NAVER LABS Europe seminars are open to the public. This seminar is virtual and requires registration
Date: 3rd March 2022, 11:00 am (GMT +1)
Abstract: After textual information retrieval has stalled for many years, pre-trained transformer networks gave a big performance boost resulting in extremely better search results. However, so far these approaches require large amount of training data which is seldom available for many use-cases. In this talk, I will start with an overview of different neural search approach. I will then present BEIR, a benchmark that test neural search methods in an out-of-domain setting. As the benchmark reveals, many architecture are sensitive to domain shifts limiting their usefulness for many real word applications. To overcome this short-coming, we created Generative Pseudo Labeling (GPL), a method that transfers knowledge from slow, but robust architectures, to fast but domain-sensitive approaches, which results in highly improved search quality.

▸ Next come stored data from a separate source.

CTP biosynthesis via de novo pathway in Leptospira perdikensis

Class: Pyrimidine metabolism. Proteins placed by automatic annotation (unreviewed entries).

Sub-pathway: UDP from UMP (UMPK route)
Step 1 of 1: UMP kinase (EC 2.7.4.22). Genes: pyrH (EHQ49_10485, A0A4V3JP81)
  UMP + ATP = UDP + ADP [RHEA:24400]

Sub-pathway: CTP from UDP
Step 2 of 2: CTP synthase (glutamine hydrolyzing) (EC 6.3.4.2). Genes: pyrG (EHQ49_14580, A0A4R9JD07)
  UTP + L-glutamine + ATP + H2O = CTP + L-glutamate + ADP + phosphate + 2 H(+) [RHEA:26426]
  L-glutamine + H2O = L-glutamate + NH4(+) [RHEA:15889]
  UTP + NH4(+) + ATP = CTP + ADP + phosphate + 2 H(+) [RHEA:16597]
CTP biosynthesis via de novo pathway in Acidovorax delafieldii 2AN

Class: Pyrimidine metabolism. Proteins placed by automatic annotation (unreviewed entries).

Sub-pathway: UDP from UMP (UMPK route)
Step 1 of 1: UMP kinase (EC 2.7.4.22). Genes: pyrH (AcdelDRAFT_1999, C5T519)
  UMP + ATP = UDP + ADP [RHEA:24400]

Sub-pathway: CTP from UDP
Step 2 of 2: CTP synthase (glutamine hydrolyzing) (EC 6.3.4.2). Genes: pyrG (AcdelDRAFT_1588, C5T3V8)
  UTP + L-glutamine + ATP + H2O = CTP + L-glutamate + ADP + phosphate + 2 H(+) [RHEA:26426]
  UTP + NH4(+) + ATP = CTP + ADP + phosphate + 2 H(+) [RHEA:16597]
  L-glutamine + H2O = L-glutamate + NH4(+) [RHEA:15889]
Organism: Pelovirga terrestris. Proteins placed by automatic annotation (unreviewed entries).

Sub-pathway: UDP from UMP (UMPK route)
Step 1 of 1: UMP kinase (EC 2.7.4.22). Genes: pyrH (ICT70_09680, A0A8J6QNK3)
  UMP + ATP = UDP + ADP [RHEA:24400]

Sub-pathway: CTP from UDP
Step 2 of 2: CTP synthase (glutamine hydrolyzing) (EC 6.3.4.2). Genes: pyrG (ICT70_13340, A0A8J6QVF5)
  UTP + L-glutamine + ATP + H2O = CTP + L-glutamate + ADP + phosphate + 2 H(+) [RHEA:26426]
  L-glutamine + H2O = L-glutamate + NH4(+) [RHEA:15889]
  UTP + NH4(+) + ATP = CTP + ADP + phosphate + 2 H(+) [RHEA:16597]

Pathway: CTP biosynthesis via de novo pathway (pyrimidine metabolism) in Pelovirga terrestris.
CTP biosynthesis via de novo pathway in Magnetospirillum molischianum DSM 120

Class: Pyrimidine metabolism. Proteins placed by automatic annotation (unreviewed entries).

Sub-pathway: UDP from UMP (UMPK route)
Step 1 of 1: UMP kinase (EC 2.7.4.22). Genes: pyrH (PHAMO_220017, H8FRB1)
  UMP + ATP = UDP + ADP [RHEA:24400]

Sub-pathway: CTP from UDP
Step 2 of 2: CTP synthase (glutamine hydrolyzing) (EC 6.3.4.2). Genes: pyrG (PHAMO_340139, H8FV78)
  UTP + L-glutamine + ATP + H2O = CTP + L-glutamate + ADP + phosphate + 2 H(+) [RHEA:26426]
  UTP + NH4(+) + ATP = CTP + ADP + phosphate + 2 H(+) [RHEA:16597]
  L-glutamine + H2O = L-glutamate + NH4(+) [RHEA:15889]
CTP biosynthesis via de novo pathway in Chryseobacterium panacisoli

Class: Pyrimidine metabolism. Proteins placed by automatic annotation (unreviewed entries).

Sub-pathway: UDP from UMP (UMPK route)
Step 1 of 1: UMP kinase (EC 2.7.4.22). Genes: pyrH (FW781_00385, A0A5D8ZW06)
  UMP + ATP = UDP + ADP [RHEA:24400]

Sub-pathway: CTP from UDP
Step 2 of 2: CTP synthase (glutamine hydrolyzing) (EC 6.3.4.2). Genes: pyrG (FW781_09130, A0A5D8ZZ74)
  UTP + L-glutamine + ATP + H2O = CTP + L-glutamate + ADP + phosphate + 2 H(+) [RHEA:26426]
  L-glutamine + H2O = L-glutamate + NH4(+) [RHEA:15889]
  UTP + NH4(+) + ATP = CTP + ADP + phosphate + 2 H(+) [RHEA:16597]
Organism: Leersia perrieri
Source: PlantRegMap
Method: promoter motif matches that lie in conserved elements or pass the FunTFBS conservation filter

Targets with a functional binding site (FunTFBS) (2):
LPERR01G04840, LPERR01G08900

Targets with a motif in a conserved element (11):
EPlLPEG00000001918, LPERR01G23640, LPERR01G32750, LPERR01G32760, LPERR01G32900, LPERR01G36180, LPERR03G09100, LPERR03G16740, LPERR03G26620, LPERR03G35660, LPERR05G03380

Regulon: LPERR02G05810 targets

About the Speaker: The research focus of Nils Reimers is on representation learning & neural search. During his post-doc at the UKP Lab at TU Darmstadt, he authored Sentence-BERT, which later resulted in the popular sentence-transformers library that allows to compute state-of-the-art text and image embeddings. In his research, he focuses on making text embeddings & neural search more widely accessible with a focus on domain adaptation and multilinguality. In May 2021, Nils joined HuggingFace to lead the research team on Neural Search and to further enhance sentence-transformers.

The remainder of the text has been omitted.